What is expected = Output, without any change, the listing below from its opening line up to and including the line with "hsa-miR-6797-5p hsa-miR-561-5p hsa-miR-125b-5p".

Records for the exercise =
microRNA set: fibroblast growth factor receptor activity (GO:0005007)
Species: Homo sapiens
Database: miEAA, GO Annotations indirect mature

microRNAs (115):
hsa-miR-6818-5p hsa-miR-24-3p hsa-miR-8085 hsa-miR-558 hsa-miR-4530 hsa-miR-7157-5p hsa-miR-491-5p hsa-miR-4306 hsa-miR-124-3p hsa-miR-103a-3p hsa-miR-574-5p hsa-miR-497-5p hsa-miR-6741-3p hsa-miR-152-3p hsa-miR-6129 hsa-miR-4510 hsa-miR-4284 hsa-miR-8077 hsa-miR-6515-5p hsa-miR-185-5p hsa-miR-6870-5p hsa-miR-10a-5p hsa-miR-3160-3p hsa-miR-3151-5p hsa-miR-6510-5p
hsa-miR-6797-5p hsa-miR-561-5p hsa-miR-125b-5p hsa-miR-4772-3p hsa-miR-1304-3p hsa-miR-424-5p hsa-miR-21-5p hsa-miR-210-3p hsa-miR-296-5p hsa-miR-3130-3p hsa-miR-4764-5p hsa-miR-6133 hsa-miR-1226-3p hsa-miR-19b-1-5p hsa-miR-1-3p hsa-miR-6825-5p hsa-miR-4644 hsa-miR-26b-5p hsa-miR-3619-5p hsa-miR-6838-5p hsa-let-7b-5p hsa-miR-3659 hsa-miR-6890-3p hsa-miR-6880-5p hsa-miR-8485
hsa-miR-8064 hsa-miR-6765-5p hsa-miR-7111-5p hsa-miR-1827 hsa-miR-5698 hsa-miR-6778-3p hsa-miR-1249-5p hsa-miR-99a-5p hsa-miR-133b hsa-miR-6796-3p hsa-miR-6798-5p hsa-miR-140-5p hsa-miR-4447 hsa-miR-1909-3p hsa-miR-744-5p hsa-miR-4310 hsa-miR-7977 hsa-miR-6134 hsa-miR-4485-5p hsa-miR-4638-5p hsa-miR-198 hsa-miR-181b-5p hsa-miR-3665 hsa-miR-186-5p hsa-miR-149-5p
hsa-miR-195-5p hsa-miR-6799-5p hsa-miR-1307-3p hsa-miR-3689d hsa-miR-761 hsa-miR-6794-5p hsa-miR-7854-3p hsa-miR-335-5p hsa-miR-1281 hsa-miR-100-5p hsa-miR-5192 hsa-miR-15a-5p hsa-miR-16-5p hsa-miR-214-3p hsa-miR-6731-5p hsa-miR-6796-5p hsa-miR-6127 hsa-miR-503-5p hsa-miR-4793-3p hsa-miR-6722-3p hsa-miR-4472 hsa-miR-1304-5p hsa-miR-6742-5p hsa-miR-6851-5p hsa-miR-296-3p
hsa-miR-4716-3p hsa-miR-6867-5p hsa-miR-4658 hsa-miR-107 hsa-miR-7847-3p hsa-miR-6790-5p hsa-miR-149-3p hsa-miR-15b-5p hsa-miR-6130 hsa-miR-4487 hsa-miR-573 hsa-miR-425-5p hsa-miR-6760-5p hsa-miR-4723-5p hsa-miR-634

Answer to this task =
microRNA set: fibroblast growth factor receptor activity (GO:0005007)
Species: Homo sapiens
Database: miEAA, GO Annotations indirect mature

microRNAs (115):
hsa-miR-6818-5p hsa-miR-24-3p hsa-miR-8085 hsa-miR-558 hsa-miR-4530 hsa-miR-7157-5p hsa-miR-491-5p hsa-miR-4306 hsa-miR-124-3p hsa-miR-103a-3p hsa-miR-574-5p hsa-miR-497-5p hsa-miR-6741-3p hsa-miR-152-3p hsa-miR-6129 hsa-miR-4510 hsa-miR-4284 hsa-miR-8077 hsa-miR-6515-5p hsa-miR-185-5p hsa-miR-6870-5p hsa-miR-10a-5p hsa-miR-3160-3p hsa-miR-3151-5p hsa-miR-6510-5p
hsa-miR-6797-5p hsa-miR-561-5p hsa-miR-125b-5p hsa-miR-4772-3p hsa-miR-1304-3p hsa-miR-424-5p hsa-miR-21-5p hsa-miR-210-3p hsa-miR-296-5p hsa-miR-3130-3p hsa-miR-4764-5p hsa-miR-6133 hsa-miR-1226-3p hsa-miR-19b-1-5p hsa-miR-1-3p hsa-miR-6825-5p hsa-miR-4644 hsa-miR-26b-5p hsa-miR-3619-5p hsa-miR-6838-5p hsa-let-7b-5p hsa-miR-3659 hsa-miR-6890-3p hsa-miR-6880-5p hsa-miR-8485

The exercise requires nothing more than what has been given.